Quienes hemos nacido en el País Vasco y hace tiempo que decidimos vivir fuera de él conocemos de primera mano la ruptura social e incluso familiar que conlleva el extremismo nacionalista. Dos generaciones han vivido con la consigna de que el silencio era el mejor antídoto para evitar hasta rompimientos y disoluciones conyugales.
Recuerdo, en aquel contexto, el estupor de una hija mía adolescente, llegada a Bilbao tras una larga estancia en el extranjero, cuando, al comentar que le encantaba España, un primo suyo le dijo: "¿Pues qué haces aquí? ¡Vete a España si tanto te gusta!".
Afortunadamente, décadas después, los vascos aprendemos poco a poco a convivir, en base a tantísimo sufrimiento padecido, por unos más que por otros, aceptando al diferente y no considerándole por ello un ser simplemente anormal. Observo ahora, sin embargo, que esa oprobiosa enfermedad contra la que me creía vacunado eclosiona fuertemente en Cataluña, comunidad en la que también he vivido muchísimos años.

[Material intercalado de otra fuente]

Path2Models BMID000000142037: Ether lipid metabolism
Organism: Clostridium botulinum (strain ATCC 19397 / Type A)
2 reactions and 1 gene.
The model assigns no subsystems; reactions are grouped by the KEGG pathway of their KEGG reaction. Arrows are two-way because the pipeline did not curate directions.

1. Plasmenylethanolamine ethanolamine phosphohydrolase, EC 3.1.4.3
   H(+) + phosphoethanolamine + 1-O-(alk-1-enyl)-2-O-acylglycerol ⇌ 1-(alk-1-enyl)-2-acyl-sn-glycero-3-phosphoethanolamine + H2O  (intracellular)
   Genes: CLB_2576

2. R07384, EC 2.7.8.1
   H(+) + 1-(alk-1-enyl)-2-acyl-sn-glycero-3-phosphoethanolamine + CMP ⇌ 1-O-(alk-1-enyl)-2-O-acylglycerol + CDP-ethanolamine(1-)  (intracellular)
   Genes: CLB_2576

Resulta ahora que, mientras he conseguido restañar afectivamente las diferencias ideológicas con gente de mi sangre, voy perdiendo amigos a chorro en Cataluña: o estás conmigo o estás contra mí, parecen decir. ¡Dios mío! ¿Otra vez aquel mantra? ¿No puede uno pensar como le plazca?
Ése es, para mí, uno de los efectos más perversos de cualquier nacionalismo: la exclusión del otro, la consideración del que piensa diferente como un enemigo, la necesidad de acabar con el discrepante.
Se trata de una siniestra y retorcida realidad que espero resulte ser pasajera. Mientras tanto, va dejando sus víctimas. En Cataluña, esas víctimas no lo son de momento físicas, sino morales: se va sembrando la convivencia de antaño con barreras, antagonismos y rencores que quién sabe si se transformarán en algo más.
Por eso, sin que uno los busque, va encontrando ex amigos en cada esquina y mientras sólo sean eso y la cosa no pase a mayores se da por satisfecho, ya que el inmediato futuro no parece que necesariamente vaya a mejorar.